> **Task objective**: The required output is the complete listing, copied word for word.

> **Supplied data**:
t_Chorismate | Chorismate [boundary] <-> Chorismate [cytosol] | several | - | - | -
t_Folate | Folate [boundary] <-> Folate [cytosol] | several | - | - | -
t_N-Acetyl-D-mannosamine | N-Acetyl-D-mannosamine [boundary] <-> N-Acetyl-D-mannosamine [cytosol] | several | - | - | -
t_Siroheme | Siroheme [boundary] <-> Siroheme [cytosol] | several | - | - | -
t_Menaquinone 7 | Menaquinone 7 [boundary] <-> Menaquinone 7 [cytosol] | several | - | - | -
rxn13727: NADH dehydrogenase (menaquinone-7 & 4 protons) | NADH [cytosol] + 5 H+ [cytosol] + Menaquinone 7 [cytosol] -> NAD [cytosol] + mql7 [cytosol] + 4 H+ [extracellularC] | several | 1.6.5.3 | - | -
rxn13735: Nitrite Reductase | 3 mql7 [cytosol] + 2 H+ [extracellular] + Nitrite [extracellular] -> 3 Menaquinone 7 [cytosol] + NH3 [extracellular] + 2 H2O [extracellular] | several | 1.7.2.2 | - | -
rxn12665: NADH dehydrogenase (Menaquinone 7 & 2 protons) | NADH [cytosol] + 3 H+ [cytosol] + Menaquinone 7 [cytosol] -> NAD [cytosol] + mql7 [cytosol] + 2 H+ [extracellularC] | several | - | - | -
t_2-Demethylmenaquinone 8 | 2-Demethylmenaquinone 8 [boundary] <-> 2-Demethylmenaquinone 8 [cytosol] | several | - | - | -
rxn08974: NADH dehydrogenase (demethylmenaquinone-8 & 3 protons) (periplasm) | NADH [cytosol] + 2-Demethylmenaquinone 8 [cytosol] + H+ [extracellularC] -> NAD [cytosol] + 2-Demethylmenaquinol 8 [cytosol] | several | 1.6.5.3 | - | -
rxn10124: NADH dehydrogenase (demethylmenaquinone-8 & 2.8 protons) | NADH [cytosol] + 3.8 H+ [cytosol] + 2-Demethylmenaquinone 8 [cytosol] -> NAD [cytosol] + 2-Demethylmenaquinol 8 [cytosol] + 2.8 H+ [extracellularC] | several | 1.6.5.3 | - | -
t_Menaquinone 8 | Menaquinone 8 [boundary] <-> Menaquinone 8 [cytosol] | several | - | - | -
rxn08973: NADH dehydrogenase (menaquinone-8 & 3 protons) (periplasm) | NADH [cytosol] + 4 H+ [cytosol] + Menaquinone 8 [cytosol] -> NAD [cytosol] + Menaquinol 8 [cytosol] + 3 H+ [extracellularC] | several | 1.6.5.3 | - | -
rxn10123: NADH dehydrogenase (menaquinone-8 & 2 protons) | NADH [cytosol] + 3 H+ [cytosol] + Menaquinone 8 [cytosol] -> NAD [cytosol] + Menaquinol 8 [cytosol] + 2 H+ [extracellularC] | several | 1.6.5.3 | - | -
t_Ubiquinone-8 | Ubiquinone-8 [boundary] <-> Ubiquinone-8 [cytosol] | several | - | - | -
t_2-Oxobutyrate | 2-Oxobutyrate [boundary] <-> 2-Oxobutyrate [cytosol] | several | - | - | -
t_3MOP | 3MOP [boundary] <-> 3MOP [cytosol] | several | - | - | -
t_Neu5Ac | Neu5Ac [boundary] <-> Neu5Ac [cytosol] | several | - | - | -
t_Glycerol-3-phosphate | Glycerol-3-phosphate [boundary] <-> Glycerol-3-phosphate [cytosol] | several | - | - | -
t_H+ | H+ [boundary] <-> H+ [cytosol] | several | - | - | -
t_Nicotinamide ribonucleotide | Nicotinamide ribonucleotide [boundary] <-> Nicotinamide ribonucleotide [cytosol] | several | - | - | -
t_PAN | PAN [boundary] <-> PAN [cytosol] | several | - | - | -
t_Pyridoxal phosphate | Pyridoxal phosphate [boundary] <-> Pyridoxal phosphate [cytosol] | several | - | - | -
t_Zn2+ | Zn2+ [boundary] <-> Zn2+ [cytosol] | several | - | - | -
t_1,2-Diacyl-sn-glycerol dioctadecanoyl | 1,2-Diacyl-sn-glycerol dioctadecanoyl [boundary] <-> 1,2-Diacyl-sn-glycerol dioctadecanoyl [cytosol] | several | - | - | -
t_meso-2,6-Diaminopimelate | meso-2,6-Diaminopimelate [boundary] <-> meso-2,6-Diaminopimelate [cytosol] | several | - | - | -
t_L-Serine | L-Serine [boundary] <-> L-Serine [cytosol] | several | - | - | -
t_D-Fructose | D-Fructose [boundary] <-> D-Fructose [cytosol] | several | - | - | -
t_beta D-Galactose | beta D-Galactose [boundary] <-> beta D-Galactose [cytosol] | several | - | - | -
t_L-Fucose | L-Fucose [boundary] <-> L-Fucose [cytosol] | several | - | - | -
t_Arabinan | Arabinan [boundary] <-> Arabinan [cytosol] | several | - | - | -
t_Starch | Starch [boundary] <-> Starch [cytosol] | several | - | - | -
t_octanoate | octanoate [boundary] <-> octanoate [cytosol] | several | - | - | -
t_Amylose | Amylose [boundary] <-> Amylose [cytosol] | several | - | - | -
t_Raffinose_Melitose | Melitose [boundary] <-> Melitose [cytosol] | several | - | - | -
t_Isovaleric_acid | Isovaleric acid [boundary] <-> Isovaleric acid [cytosol] | several | - | - | -
t_H2O2 | H2O2 [boundary] <-> H2O2 [cytosol] | several | - | - | -
t_Nitric_oxide | NO [boundary] <-> NO [cytosol] | several | - | - | -
rxn08972: NADH dehydrogenase (ubiquinone-8 & 3 protons) (periplasm) | NADH [cytosol] + 4 H+ [cytosol] + Ubiquinone-8 [cytosol] -> NAD [cytosol] + Ubiquinol-8 [cytosol] + 3 H+ [extracellularC] | several | 1.6.5.3 | - | -
rxn06111: NADH:ubiquinone oxidoreductase | QH2 [cytosol] -> Q [cytosol] + 2 H+ [extracellularC] | several | 1.6.5.3, 1.6.99.3 | - | -
rxn13726: NADH dehydrogenase (ubiquinone-8 & 4 protons) | NADH [cytosol] + 5 H+ [cytosol] + Ubiquinone-8 [cytosol] -> NAD [cytosol] + Ubiquinol-8 [cytosol] + 4 H+ [extracellularC] | several | 1.6.5.3 | - | -
rxn10122: NADH dehydrogenase (ubiquinone-8 & 3.5 protons) | NADH [cytosol] + 4.5 H+ [cytosol] + Ubiquinone-8 [cytosol] -> NAD [cytosol] + Ubiquinol-8 [cytosol] + 3.5 H+ [extracellularC] | several | 1.6.5.3 | - | -
t_Sulfite | Sulfite [boundary] <-> Sulfite [cytosol] | several | - | - | -
rxn13734: Nitrite Reductase | 3 methymenaquinol 7 [cytosol] + 2 H+ [extracellular] + Nitrite [extracellular] -> 3 methylmenaquinone 7 [cytosol] + NH3 [extracellular] + 2 H2O [extracellular] | several | 1.7.2.2 | - | -
rxn13729: NADH dehydrogenase (methylmenaquinone-7 & 4 protons) | NADH [cytosol] + 5 H+ [cytosol] + methylmenaquinone 7 [cytosol] -> NAD [cytosol] + methymenaquinol 7 [cytosol] + 4 H+ [extracellularC] | several | 1.6.5.3 | - | -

> **Solution**:
t_Chorismate | Chorismate [boundary] <-> Chorismate [cytosol] | several | - | - | -
t_Folate | Folate [boundary] <-> Folate [cytosol] | several | - | - | -
t_N-Acetyl-D-mannosamine | N-Acetyl-D-mannosamine [boundary] <-> N-Acetyl-D-mannosamine [cytosol] | several | - | - | -
t_Siroheme | Siroheme [boundary] <-> Siroheme [cytosol] | several | - | - | -
t_Menaquinone 7 | Menaquinone 7 [boundary] <-> Menaquinone 7 [cytosol] | several | - | - | -
rxn13727: NADH dehydrogenase (menaquinone-7 & 4 protons) | NADH [cytosol] + 5 H+ [cytosol] + Menaquinone 7 [cytosol] -> NAD [cytosol] + mql7 [cytosol] + 4 H+ [extracellularC] | several | 1.6.5.3 | - | -
rxn13735: Nitrite Reductase | 3 mql7 [cytosol] + 2 H+ [extracellular] + Nitrite [extracellular] -> 3 Menaquinone 7 [cytosol] + NH3 [extracellular] + 2 H2O [extracellular] | several | 1.7.2.2 | - | -
rxn12665: NADH dehydrogenase (Menaquinone 7 & 2 protons) | NADH [cytosol] + 3 H+ [cytosol] + Menaquinone 7 [cytosol] -> NAD [cytosol] + mql7 [cytosol] + 2 H+ [extracellularC] | several | - | - | -
t_2-Demethylmenaquinone 8 | 2-Demethylmenaquinone 8 [boundary] <-> 2-Demethylmenaquinone 8 [cytosol] | several | - | - | -
rxn08974: NADH dehydrogenase (demethylmenaquinone-8 & 3 protons) (periplasm) | NADH [cytosol] + 2-Demethylmenaquinone 8 [cytosol] + H+ [extracellularC] -> NAD [cytosol] + 2-Demethylmenaquinol 8 [cytosol] | several | 1.6.5.3 | - | -
rxn10124: NADH dehydrogenase (demethylmenaquinone-8 & 2.8 protons) | NADH [cytosol] + 3.8 H+ [cytosol] + 2-Demethylmenaquinone 8 [cytosol] -> NAD [cytosol] + 2-Demethylmenaquinol 8 [cytosol] + 2.8 H+ [extracellularC] | several | 1.6.5.3 | - | -
t_Menaquinone 8 | Menaquinone 8 [boundary] <-> Menaquinone 8 [cytosol] | several | - | - | -
rxn08973: NADH dehydrogenase (menaquinone-8 & 3 protons) (periplasm) | NADH [cytosol] + 4 H+ [cytosol] + Menaquinone 8 [cytosol] -> NAD [cytosol] + Menaquinol 8 [cytosol] + 3 H+ [extracellularC] | several | 1.6.5.3 | - | -
rxn10123: NADH dehydrogenase (menaquinone-8 & 2 protons) | NADH [cytosol] + 3 H+ [cytosol] + Menaquinone 8 [cytosol] -> NAD [cytosol] + Menaquinol 8 [cytosol] + 2 H+ [extracellularC] | several | 1.6.5.3 | - | -
t_Ubiquinone-8 | Ubiquinone-8 [boundary] <-> Ubiquinone-8 [cytosol] | several | - | - | -
t_2-Oxobutyrate | 2-Oxobutyrate [boundary] <-> 2-Oxobutyrate [cytosol] | several | - | - | -
t_3MOP | 3MOP [boundary] <-> 3MOP [cytosol] | several | - | - | -
t_Neu5Ac | Neu5Ac [boundary] <-> Neu5Ac [cytosol] | several | - | - | -
t_Glycerol-3-phosphate | Glycerol-3-phosphate [boundary] <-> Glycerol-3-phosphate [cytosol] | several | - | - | -
t_H+ | H+ [boundary] <-> H+ [cytosol] | several | - | - | -
t_Nicotinamide ribonucleotide | Nicotinamide ribonucleotide [boundary] <-> Nicotinamide ribonucleotide [cytosol] | several | - | - | -
t_PAN | PAN [boundary] <-> PAN [cytosol] | several | - | - | -
t_Pyridoxal phosphate | Pyridoxal phosphate [boundary] <-> Pyridoxal phosphate [cytosol] | several | - | - | -
t_Zn2+ | Zn2+ [boundary] <-> Zn2+ [cytosol] | several | - | - | -
t_1,2-Diacyl-sn-glycerol dioctadecanoyl | 1,2-Diacyl-sn-glycerol dioctadecanoyl [boundary] <-> 1,2-Diacyl-sn-glycerol dioctadecanoyl [cytosol] | several | - | - | -
t_meso-2,6-Diaminopimelate | meso-2,6-Diaminopimelate [boundary] <-> meso-2,6-Diaminopimelate [cytosol] | several | - | - | -
t_L-Serine | L-Serine [boundary] <-> L-Serine [cytosol] | several | - | - | -
t_D-Fructose | D-Fructose [boundary] <-> D-Fructose [cytosol] | several | - | - | -
t_beta D-Galactose | beta D-Galactose [boundary] <-> beta D-Galactose [cytosol] | several | - | - | -
t_L-Fucose | L-Fucose [boundary] <-> L-Fucose [cytosol] | several | - | - | -
t_Arabinan | Arabinan [boundary] <-> Arabinan [cytosol] | several | - | - | -
t_Starch | Starch [boundary] <-> Starch [cytosol] | several | - | - | -
t_octanoate | octanoate [boundary] <-> octanoate [cytosol] | several | - | - | -
t_Amylose | Amylose [boundary] <-> Amylose [cytosol] | several | - | - | -
t_Raffinose_Melitose | Melitose [boundary] <-> Melitose [cytosol] | several | - | - | -
t_Isovaleric_acid | Isovaleric acid [boundary] <-> Isovaleric acid [cytosol] | several | - | - | -
t_H2O2 | H2O2 [boundary] <-> H2O2 [cytosol] | several | - | - | -
t_Nitric_oxide | NO [boundary] <-> NO [cytosol] | several | - | - | -
rxn08972: NADH dehydrogenase (ubiquinone-8 & 3 protons) (periplasm) | NADH [cytosol] + 4 H+ [cytosol] + Ubiquinone-8 [cytosol] -> NAD [cytosol] + Ubiquinol-8 [cytosol] + 3 H+ [extracellularC] | several | 1.6.5.3 | - | -
rxn06111: NADH:ubiquinone oxidoreductase | QH2 [cytosol] -> Q [cytosol] + 2 H+ [extracellularC] | several | 1.6.5.3, 1.6.99.3 | - | -
rxn13726: NADH dehydrogenase (ubiquinone-8 & 4 protons) | NADH [cytosol] + 5 H+ [cytosol] + Ubiquinone-8 [cytosol] -> NAD [cytosol] + Ubiquinol-8 [cytosol] + 4 H+ [extracellularC] | several | 1.6.5.3 | - | -
rxn10122: NADH dehydrogenase (ubiquinone-8 & 3.5 protons) | NADH [cytosol] + 4.5 H+ [cytosol] + Ubiquinone-8 [cytosol] -> NAD [cytosol] + Ubiquinol-8 [cytosol] + 3.5 H+ [extracellularC] | several | 1.6.5.3 | - | -
t_Sulfite | Sulfite [boundary] <-> Sulfite [cytosol] | several | - | - | -
rxn13734: Nitrite Reductase | 3 methymenaquinol 7 [cytosol] + 2 H+ [extracellular] + Nitrite [extracellular] -> 3 methylmenaquinone 7 [cytosol] + NH3 [extracellular] + 2 H2O [extracellular] | several | 1.7.2.2 | - | -
rxn13729: NADH dehydrogenase (methylmenaquinone-7 & 4 protons) | NADH [cytosol] + 5 H+ [cytosol] + methylmenaquinone 7 [cytosol] -> NAD [cytosol] + methymenaquinol 7 [cytosol] + 4 H+ [extracellularC] | several | 1.6.5.3 | - | -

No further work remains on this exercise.